Reaction sequence 5
1. 5-Phospho-alpha-D-ribose 1-diphosphate + L-Glutamine <=> 5-Phosphoribosylamine. 5-Phosphoribosylamine + Diphosphate + L-Glutamate <=> L-Glutamine + 5-Phospho-alpha-D-ribose 1-diphosphate + H2O (R01072, EC 2.4.2.14). Catalysed by amidophosphoribosyltransferase: purF (MIU77_02800).
2. 5-Phosphoribosylamine <=> 5'-Phosphoribosylglycinamide. ATP + 5-Phosphoribosylamine + Glycine <=> ADP + Orthophosphate + 5'-Phosphoribosylglycinamide (R04144, EC 6.3.4.13). Catalysed by phosphoribosylamine---glycine ligase: purD (MIU77_02675).
3. 5'-Phosphoribosylglycinamide <=> 5'-Phosphoribosyl-N-formylglycinamide. 10-Formyltetrahydrofolate + 5'-Phosphoribosylglycinamide <=> Tetrahydrofolate + 5'-Phosphoribosyl-N-formylglycinamide (R04325, EC 2.1.2.2). Catalysed by phosphoribosylglycinamide formyltransferase 1: purN (MIU77_03645). Alternatively: Formate + ATP + 5'-Phosphoribosylglycinamide <=> ADP + Orthophosphate + 5'-Phosphoribosyl-N-formylglycinamide (R06974, EC 6.3.1.21). Catalysed by phosphoribosylglycinamide formyltransferase 2: purT (MIU77_16905).
4. 5'-Phosphoribosyl-N-formylglycinamide <=> 2-(Formamido)-N1-(5'-phosphoribosyl)acetamidine. ATP + 5'-Phosphoribosyl-N-formylglycinamide + L-Glutamine + H2O <=> ADP + Orthophosphate + 2-(Formamido)-N1-(5'-phosphoribosyl)acetamidine + L-Glutamate (R04463, EC 6.3.5.3). Catalysed by phosphoribosylformylglycinamidine synthase subunit PurS: purS (MIU77_02755); phosphoribosylformylglycinamidine synthase subunit PurQ / glutaminase: purQ (MIU77_02760); phosphoribosylformylglycinamidine synthase subunit PurL: purL (MIU77_02780).
5. 2-(Formamido)-N1-(5'-phosphoribosyl)acetamidine <=> Aminoimidazole ribotide. ATP + 2-(Formamido)-N1-(5'-phosphoribosyl)acetamidine <=> ADP + Orthophosphate + Aminoimidazole ribotide (R04208, EC 6.3.3.1). Catalysed by phosphoribosylformylglycinamidine cyclo-ligase: purM (MIU77_02820).
6. Aminoimidazole ribotide <=> 5-Carboxyamino-1-(5-phospho-D-ribosyl)imidazole. ATP + Aminoimidazole ribotide + HCO3- <=> ADP + Orthophosphate + 5-Carboxyamino-1-(5-phospho-D-ribosyl)imidazole (R07404, EC 6.3.4.18). Catalysed by 5-(carboxyamino)imidazole ribonucleotide synthase: MIU77_14100.
7. 5-Carboxyamino-1-(5-phospho-D-ribosyl)imidazole <=> 1-(5-Phospho-D-ribosyl)-5-amino-4-imidazolecarboxylate (R07405, EC 5.4.99.18). Catalysed by 5-(carboxyamino)imidazole ribonucleotide mutase: purE (MIU77_14095).
8. 1-(5-Phospho-D-ribosyl)-5-amino-4-imidazolecarboxylate <=> 1-(5'-Phosphoribosyl)-5-amino-4-(N-succinocarboxamide)-imidazole. Reaction R04591. No gene of this genome is placed on this step.
9. 1-(5'-Phosphoribosyl)-5-amino-4-(N-succinocarboxamide)-imidazole <=> 1-(5'-Phosphoribosyl)-5-amino-4-imidazolecarboxamide. 1-(5'-Phosphoribosyl)-5-amino-4-(N-succinocarboxamide)-imidazole <=> Fumarate + 1-(5'-Phosphoribosyl)-5-amino-4-imidazolecarboxamide (R04559, EC 4.3.2.2). Catalysed by adenylosuccinate lyase: purB (MIU77_02695).
10. 1-(5'-Phosphoribosyl)-5-amino-4-imidazolecarboxamide <=> 1-(5'-Phosphoribosyl)-5-formamido-4-imidazolecarboxamide. 10-Formyltetrahydrofolate + 1-(5'-Phosphoribosyl)-5-amino-4-imidazolecarboxamide <=> Tetrahydrofolate + 1-(5'-Phosphoribosyl)-5-formamido-4-imidazolecarboxamide (R04560, EC 2.1.2.3). Catalysed by phosphoribosylaminoimidazolecarboxamide formyltransferase / IMP cyclohydrolase: purH (MIU77_03650).
11. 1-(5'-Phosphoribosyl)-5-formamido-4-imidazolecarboxamide <=> IMP. IMP + H2O <=> 1-(5'-Phosphoribosyl)-5-formamido-4-imidazolecarboxamide (R01127, EC 3.5.4.10). Catalysed by phosphoribosylaminoimidazolecarboxamide formyltransferase / IMP cyclohydrolase: purH.

Reaction sequence 6
1. alpha-D-Glucose <=> alpha-D-Glucose 6-phosphate. ATP + alpha-D-Glucose <=> ADP + alpha-D-Glucose 6-phosphate (R01786, EC 2.7.1.2). Catalysed by glucokinase: MIU77_15225.
2. alpha-D-Glucose 6-phosphate <=> D-Fructose 6-phosphate (R13199, EC 5.3.1.9). Catalysed by glucose-6-phosphate isomerase: pgi (MIU77_03575).
3. D-Fructose 6-phosphate <=> D-Fructose 1,6-bisphosphate. ATP + D-Fructose 6-phosphate <=> ADP + D-Fructose 1,6-bisphosphate (R00756, EC 2.7.1.11). Catalysed by ATP-dependent phosphofructokinase / diphosphate-dependent phosphofructokinase: MIU77_12850.
4. D-Fructose 1,6-bisphosphate <=> Glycerone phosphate + D-Glyceraldehyde 3-phosphate (R01068, EC 4.1.2.13). Catalysed by fructose-bisphosphate aldolase, class II: fbaA (MIU77_16960).
5. Glycerone phosphate <=> D-Glyceraldehyde 3-phosphate. D-Glyceraldehyde 3-phosphate <=> Glycerone phosphate (R01015, EC 5.3.1.1). Catalysed by triosephosphate isomerase (TIM): tpiA (MIU77_09625).
6. D-Glyceraldehyde 3-phosphate <=> 3-Phospho-D-glyceroyl phosphate. D-Glyceraldehyde 3-phosphate + Orthophosphate + NAD+ <=> 3-Phospho-D-glyceroyl phosphate + NADH + H+ (R01061, EC 1.2.1.12). Catalysed by glyceraldehyde 3-phosphate dehydrogenase (phosphorylating): gap (MIU77_09635).
7. 3-Phospho-D-glyceroyl phosphate <=> 3-Phospho-D-glycerate. ATP + 3-Phospho-D-glycerate <=> ADP + 3-Phospho-D-glyceroyl phosphate (R01512, EC 2.7.2.3). Catalysed by phosphoglycerate kinase: MIU77_09630.

The pathway described above: Metabolic pathways - Mycolicibacillus parakoreensis
KEGG pathway mpak01100
Class: Pathway map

____________________

### [Aim of the exercise]
Could you filter the material above and copy each line that holds the word "Fructose"?

### [Expected answer]
2. alpha-D-Glucose 6-phosphate <=> D-Fructose 6-phosphate (R13199, EC 5.3.1.9). Catalysed by glucose-6-phosphate isomerase: pgi (MIU77_03575).
3. D-Fructose 6-phosphate <=> D-Fructose 1,6-bisphosphate. ATP + D-Fructose 6-phosphate <=> ADP + D-Fructose 1,6-bisphosphate (R00756, EC 2.7.1.11). Catalysed by ATP-dependent phosphofructokinase / diphosphate-dependent phosphofructokinase: MIU77_12850.
4. D-Fructose 1,6-bisphosphate <=> Glycerone phosphate + D-Glyceraldehyde 3-phosphate (R01068, EC 4.1.2.13). Catalysed by fructose-bisphosphate aldolase, class II: fbaA (MIU77_16960).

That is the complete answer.